To me it seems like you've tried to counter brute force and brute toughness with more brute force and brute toughness. The problems you describe revolve around dealing HP damage. This is not the way to approach your problem. I expect where you're really struggling is tactics and encounter composition. Your PC party is composed almost entirely of warrior types, and they lack a dedicated full caster. If you want to challenge them, make sure they cannot benefit too much from what they're good at: a) hitting things, and b) not being hit by things. Also make sure that c) you challenge them in more miscellaneous ways than outright combat.

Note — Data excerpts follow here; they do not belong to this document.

Organism: Escherichia coli K-12
Source: Gene Ontology annotations
Aspect: molecular function
Evidence codes: IDA direct assay

Genes annotated directly (1):
- fimH: enables, IDA PMID:1971261

Complexes and other annotated entities (1):
- Fimbrial Tip Complex FimFGH: enables, IDA PMID:20458372

GO term: D-mannose binding
Binding to mannose, a monosaccharide hexose, stereoisomeric with glucose, that occurs naturally only in polymerized forms called mannans.
Identifier: GO:0005537
Parent terms: is a monosaccharide binding
# long-chain fatty acyl-CoA hydrolase activity

Organism: Drosophila melanogaster
Source: Gene Ontology annotations
Aspect: molecular function
Evidence codes: IBA biological aspect of ancestor; IEA electronic annotation; ISS sequence or structural similarity

Catalysis of the reaction: a long-chain fatty acyl-CoA + H2O = a long-chain fatty acid + CoA + H+. A long-chain fatty acid has an aliphatic tail containing 13 to 22 carbons.

Genes annotated directly (3):
- Abcd3 (ATP binding cassette subfamily D member 3): enables, IEA
- iPLA2-VIA (calcium-independent phospholipase A2 VIA): enables, ISS; IBA
- Ppt2 (Palmitoyl-protein Thioesterase 2): enables, IEA

Identifier: GO:0052816
Parent terms: is a fatty acyl-CoA hydrolase activity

a) Stop giving them opportunities to approach their foes in melee, at least without having some trouble getting there. Highly mobile, ranged attackers are the simplest solution: a large part of the PCs can't really catch up to them, so they must rely on the ranged element of their own party to take down the threat. Flying, teleporting, burrowing etc. enemies will also mix things up quite a bit. Remember: what the party can't reach they can't destroy.
Even better is throwing in some battlefield control abilities. A Druid with Entangle or Sorcerer with Web can make sure around half the party is unable to move, or forced to move very slowly. Solid Fog, Black Tentacles, Wall of Ice etc. are spells they should be encountering at the levels they're at. Other abilities that provide nice BC either mimic such spells (Assassin Vine's Entangle, Bone Devil's Ice Wall), are available as feats (Earth Devotion, Entangling Exhalation, Improved Trip), or are miscellaneous monstrous abilities (Air Elemental's Whirlwind, spiderwebs).

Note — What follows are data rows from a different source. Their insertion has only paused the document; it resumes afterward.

hmgcs2
Homo sapiens, Harmonizome dataset GeneRIF Biological Term Annotations

3-hydroxy-3-methylglutaryl-CoA synthase 2 (mitochondrial). The protein encoded by this gene belongs to the HMG-CoA synthase family. It is a mitochondrial enzyme that catalyzes the first reaction of ketogenesis, a metabolic pathway that provides lipid-derived energy for various organs during times of carbohydrate deprivation, such as fasting. Mutations in this gene are associated with HMG-CoA synthase deficiency. Alternatively spliced transcript variants encoding different isoforms have been found for this gene.[provided by RefSeq, Oct 2009] (NCBI Entrez Gene Database, 3158)

Set type: biological term
Association: gene-biological term associations from literature-supported statements describing functions of genes
Measurement: association by literature curation

Genes (4):
MYC, FGF21, HMGCS2, HMGCL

One resource for not being hit are available to a wide range of enemies: miss chances. Blacklight, Blink, Blur, Displacement, Mirror Image, Pyrotechnics, and the fog spells are spell solutions for this. Incorporeality is a good defense, as well. Also, there's environmental conditions (namely, fog or dust in the air, dense foliage, a hailstorm etc.) that even darkvision doesn't negate.

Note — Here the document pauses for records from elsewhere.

Gene list: Pleural empyema
Species: Homo sapiens
Database: Enrichr library Jensen DISEASES
Set type: genes associated with a disease
Resource: http://diseases.jensenlab.org/

Genes (10):
CRP, CTSC, HTRA3, MUCL1, PDLIM7, PGBD1, PTBP3, SMC2, SNORD81, TMEM131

Finally, some monsters are outright immune to a wide range of attacks. A Hellwasp Swarm may be just the thing to scare them. A Black Pudding can also take away excess equipment...
You might want to start with a bunch of Arrowhawks (or Blink Dogs with a Warlock level each), accompanying a Sorcerer-Druid-couple, and work your way up from there.
Another route you might want to go are debuffing tactics. A bunch of Rays of Enfeeblement plus Rays of Exhaustion will cut the melee department down to size. A Dragonne can accomplish similar things with its Roar. A horde of undead Shadows (or a Greater Shadow) will put the fear of god into even mid- to high-level parties. I expect their Fort saves to be pretty good, but at their level, poisonous creatures might still be an option that scares them. Other debuffs, like the Glitterdust, Slow, Unluck and Enervation spells, provide fantastic options as well. Rust Monsters? Good... debuffers, to say the least.
b) You want to get away from attacking their strong point (AC) and target some weak points occasionally (weak saves, touch AC) or rely more on attacks that outright do some kind of damage (area attacks, damaging auras, no-save-no-attack-roll spells, even environmental conditions). I don't need to go into too much detail, but consider any or all of the following attack forms:
breath weapons
(dragons, cryo-/pyrohydra, chimera)
area spells
(monsters with SLAs, casters)
other area damage abilities
(Medusa, Destrachan, swarms)
trip/disarm/sunder
(warrior types; even better with very large creatures such as giants; best done at huge reach)
grapple (plus constrict/rake/swallow whole)
(Tendriculouses and Behirs are tough)
touch attacks/incorporeal touch attacks
(Lamia, Spectre; touch spells)
ranged touch attacks
(Efreeti, Gauth beholder; Warlocks; ranged touch spells)
mind-affecting nasties
(Formian Taskmaster, Mindflayer, Succubus)
c) Finally, you need to make sure they understand how much they've pigeonholed their party by staying away from problem-solving in favor of combat prowess. I can't tell you how to do this in a few short paragraphs; just make sure that there'll be some puzzle locks to pick, disgruntled nobles to placate, ships to get safely through a storm, businessmen to swindle, underwater caves to navigate, magical traps to unravel, mountains to climb, Lord High Priests to impress, city defenses to plan, women to woo etc.